(Items from a data source)
109. L-isoleucine transport via ABC system (ILEabc)
   ATP [cytosol] + H2O [cytosol] + L-isoleucine [extracellular space] => ADP [cytosol] + H+ [cytosol] + L-isoleucine [cytosol] + phosphate [cytosol]
   Genes: 6666666.58844.peg.2210 or 6666666.58844.peg.2214 or 6666666.58844.peg.2212 or 6666666.58844.peg.2211 or 6666666.58844.peg.2213

110. L-isoleucine reversible transport via proton symport (ILEt2r)
   H+ [extracellular space] + L-isoleucine [extracellular space] <=> H+ [cytosol] + L-isoleucine [cytosol]
   Genes: 6666666.58844.peg.1045 or 6666666.58844.peg.2195 or 6666666.58844.peg.4832 or 6666666.58844.peg.1166 or 6666666.58844.peg.2342 or 6666666.58844.peg.1796

111. Indole-3-acetate transport in via proton symport reversible (IND3ACt2r)
   H+ [extracellular space] + indole-3-acetate [extracellular space] <=> H+ [cytosol] + indole-3-acetate [cytosol]

112. Inosine Transport in via Proton Symport, Reversible (INSt2)
   H+ [extracellular space] + Inosine [extracellular space] <=> H+ [cytosol] + Inosine [cytosol]
   Genes: 6666666.58844.peg.5340 or 6666666.58844.peg.5341 or 6666666.58844.peg.653 or 6666666.58844.peg.3206 or 6666666.58844.peg.960 or 6666666.58844.peg.2182 or 6666666.58844.peg.5532

113. isethionate transport via ABC system (ISETACabc)
   ATP [cytosol] + H2O [cytosol] + Isethionic acid [extracellular space] => ADP [cytosol] + H+ [cytosol] + Isethionic acid [cytosol] + phosphate [cytosol]
   Genes: 6666666.58844.peg.3147 and (6666666.58844.peg.3144 or 6666666.58844.peg.3146) and 6666666.58844.peg.3148

114. L-cysteate transport via ABC system (LCYSTabc)
   L-cysteate(1-) [extracellular space] + ATP [cytosol] + H2O [cytosol] => L-cysteate(1-) [cytosol] + ADP [cytosol] + H+ [cytosol] + phosphate [cytosol]
   Genes: 6666666.58844.peg.3147 and (6666666.58844.peg.3144 or 6666666.58844.peg.3146) and 6666666.58844.peg.3148

115. L-leucine transport via ABC system (LEUabc)
   ATP [cytosol] + H2O [cytosol] + L-leucine [extracellular space] => ADP [cytosol] + H+ [cytosol] + L-leucine [cytosol] + phosphate [cytosol]
   Genes: 6666666.58844.peg.2210 or 6666666.58844.peg.2214 or 6666666.58844.peg.2212 or 6666666.58844.peg.2211 or 6666666.58844.peg.2213

116. L-leucine reversible transport via proton symport (LEUt2r)
   H+ [extracellular space] + L-leucine [extracellular space] <=> H+ [cytosol] + L-leucine [cytosol]
   Genes: 6666666.58844.peg.1045 or 6666666.58844.peg.2195 or 6666666.58844.peg.4832 or 6666666.58844.peg.1166 or 6666666.58844.peg.2342 or 6666666.58844.peg.1796

117. L-kynurenine transport in via proton symport reversible (LKYNRt2r)
   L-kynurenine [extracellular space] + H+ [extracellular space] <=> L-kynurenine [cytosol] + H+ [cytosol]

118. maltohexaose transport via ABC system (MALTHXabc)
   ATP [cytosol] + H2O [cytosol] + Maltohexaose [extracellular space] => ADP [cytosol] + H+ [cytosol] + Maltohexaose [cytosol] + phosphate [cytosol]
   Genes: (6666666.58844.peg.4305 or 6666666.58844.peg.2278) or 6666666.58844.peg.4302 or 6666666.58844.peg.4301 or 6666666.58844.peg.4300

119. Maltotriose transport via ABC system (MALTTRabc), EC 3.6.3
   ATP [cytosol] + H2O [cytosol] + maltotriose [extracellular space] => ADP [cytosol] + H+ [cytosol] + maltotriose [cytosol] + phosphate [cytosol]
   Genes: 6666666.58844.peg.4301 and 6666666.58844.peg.4302 and (6666666.58844.peg.4305 or 6666666.58844.peg.2278) and 6666666.58844.peg.4300

120. maltose transport via ABC system (MALTabc), EC 3.6.3.19
   ATP [cytosol] + H2O [cytosol] + Maltose [extracellular space] => ADP [cytosol] + H+ [cytosol] + Maltose [cytosol] + phosphate [cytosol]
   Genes: (6666666.58844.peg.4305 or 6666666.58844.peg.2278) or (6666666.58844.peg.4301 and 6666666.58844.peg.4302 and 6666666.58844.peg.4300) or 6666666.58844.peg.2278

121. maltose transport via PEP:Pyr PTS (MALTpts)
   Maltose [extracellular space] + Phosphoenolpyruvate [cytosol] => Maltose 6-phosphate [cytosol] + pyruvate [cytosol]
   Genes: 6666666.58844.peg.4340 and 6666666.58844.peg.717 and 6666666.58844.peg.717

122. D-mannose transport via PEP:Pyr PTS (MANpts)
   D-Mannose [extracellular space] + Phosphoenolpyruvate [cytosol] => D-Mannose 6-phosphate [cytosol] + pyruvate [cytosol]
   Genes: 6666666.58844.peg.4340

123. L-methionyl-L-alanine transport via ABC system (METALAabc)
   ATP [cytosol] + H2O [cytosol] + L-methionyl-L-alanine [extracellular space] => ADP [cytosol] + H+ [cytosol] + L-methionyl-L-alanine [cytosol] + phosphate [cytosol]
   Genes: (6666666.58844.peg.550 or 6666666.58844.peg.1540 or 6666666.58844.peg.514 or 6666666.58844.peg.1016) or (6666666.58844.peg.3076 or 6666666.58844.peg.516 or 6666666.58844.peg.519 or 6666666.58844.peg.3781 or 6666666.58844.peg.3778 or 6666666.58844.peg.2162 or 6666666.58844.peg.520 or 6666666.58844.peg.2321 or 6666666.58844.peg.1543 or 6666666.58844.peg.2131 or 6666666.58844.peg.546 or 6666666.58844.peg.1537 or 6666666.58844.peg.1012 or 6666666.58844.peg.1221 or 6666666.58844.peg.547 or 6666666.58844.peg.3779) or (6666666.58844.peg.1015 or 6666666.58844.peg.515 or 6666666.58844.peg.1541 or 6666666.58844.peg.551) or (6666666.58844.peg.1165 or 6666666.58844.peg.513 or 6666666.58844.peg.1013 or 6666666.58844.peg.1539 or 6666666.58844.peg.549 or 6666666.58844.peg.2675)

124. D-methionine transport via ABC system (METDabc)
   ATP [cytosol] + H2O [cytosol] + D-Methionine [extracellular space] => ADP [cytosol] + H+ [cytosol] + D-Methionine [cytosol] + phosphate [cytosol]
   Genes: (6666666.58844.peg.504 or 6666666.58844.peg.5253 or 6666666.58844.peg.635 or 6666666.58844.peg.5254) and (6666666.58844.peg.634 or 6666666.58844.peg.5255 or 6666666.58844.peg.502)

125. L-methionine S-oxide transport via ABC system (METSOX1abc)
   ATP [cytosol] + H2O [cytosol] + L-Methionine Sulfoxide [extracellular space] => ADP [cytosol] + H+ [cytosol] + L-Methionine Sulfoxide [cytosol] + phosphate [cytosol]
   Genes: (6666666.58844.peg.504 or 6666666.58844.peg.5253 or 6666666.58844.peg.635 or 6666666.58844.peg.5254) and (6666666.58844.peg.634 or 6666666.58844.peg.5255 or 6666666.58844.peg.502)

126. L-methionine-S-oxide reductase, reversible (METSOXR1r)
   L-Methionine Sulfoxide + Reduced thioredoxin <=> H2O + L-methionine + Oxidized thioredoxin  (cytosol)
   Genes: 6666666.58844.peg.5741 or 6666666.58844.peg.2143

127. L-methionine R-oxide transport via ABC system (METSOX2abc)
   ATP [cytosol] + H2O [cytosol] + L-methionine-R-sulfoxide [extracellular space] => ADP [cytosol] + H+ [cytosol] + L-methionine-R-sulfoxide [cytosol] + phosphate [cytosol]
   Genes: (6666666.58844.peg.504 or 6666666.58844.peg.5253 or 6666666.58844.peg.635 or 6666666.58844.peg.5254) and (6666666.58844.peg.634 or 6666666.58844.peg.5255 or 6666666.58844.peg.502)

128. L-methionine transport via ABC system (METabc)
   ATP [cytosol] + H2O [cytosol] + L-methionine [extracellular space] => ADP [cytosol] + H+ [cytosol] + L-methionine [cytosol] + phosphate [cytosol]
   Genes: (6666666.58844.peg.504 or 6666666.58844.peg.5253 or 6666666.58844.peg.635 or 6666666.58844.peg.5254) and (6666666.58844.peg.634 or 6666666.58844.peg.5255 or 6666666.58844.peg.502)

129. mannitol transport via PEP:Pyr PTS (MNLpts)
   D-Mannitol [extracellular space] + Phosphoenolpyruvate [cytosol] => D-Mannitol 1-phosphate [cytosol] + pyruvate [cytosol]
   Genes: 6666666.58844.peg.4340

130. manganese transport in via proton symport (MNt2)
   H+ [extracellular space] + Mn2+ [extracellular space] => H+ [cytosol] + Mn2+ [cytosol]
   Genes: 6666666.58844.peg.2167

131. molybdate transport via ABC system (MOBDabc), EC 3.6.3.29
   ATP [cytosol] + H2O [cytosol] + Molybdate [extracellular space] => ADP [cytosol] + H+ [cytosol] + Molybdate [cytosol] + phosphate [cytosol]
   Genes: 6666666.58844.peg.528

132. MOPS transport via ABC system (MOPSabc)
   ATP [cytosol] + H2O [cytosol] + 3-(n-Morpholino)Propanesulfonic Acid [extracellular space] => ADP [cytosol] + H+ [cytosol] + 3-(n-Morpholino)Propanesulfonic Acid [cytosol] + phosphate [cytosol]
   Genes: 6666666.58844.peg.3147 and (6666666.58844.peg.3144 or 6666666.58844.peg.3146) and 6666666.58844.peg.3148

• [Task item]
From the records above, reproduce exactly the lines from the one with "ATP [cytosol] + H2O [cytosol] + Maltose" to the one with "ATP [cytosol] + H2O [cytosol] + L-methionyl-L-alanine", both included, and no others.

• [Answer space]
   ATP [cytosol] + H2O [cytosol] + Maltose [extracellular space] => ADP [cytosol] + H+ [cytosol] + Maltose [cytosol] + phosphate [cytosol]
   Genes: (6666666.58844.peg.4305 or 6666666.58844.peg.2278) or (6666666.58844.peg.4301 and 6666666.58844.peg.4302 and 6666666.58844.peg.4300) or 6666666.58844.peg.2278

121. maltose transport via PEP:Pyr PTS (MALTpts)
   Maltose [extracellular space] + Phosphoenolpyruvate [cytosol] => Maltose 6-phosphate [cytosol] + pyruvate [cytosol]
   Genes: 6666666.58844.peg.4340 and 6666666.58844.peg.717 and 6666666.58844.peg.717

122. D-mannose transport via PEP:Pyr PTS (MANpts)
   D-Mannose [extracellular space] + Phosphoenolpyruvate [cytosol] => D-Mannose 6-phosphate [cytosol] + pyruvate [cytosol]
   Genes: 6666666.58844.peg.4340

123. L-methionyl-L-alanine transport via ABC system (METALAabc)
   ATP [cytosol] + H2O [cytosol] + L-methionyl-L-alanine [extracellular space] => ADP [cytosol] + H+ [cytosol] + L-methionyl-L-alanine [cytosol] + phosphate [cytosol]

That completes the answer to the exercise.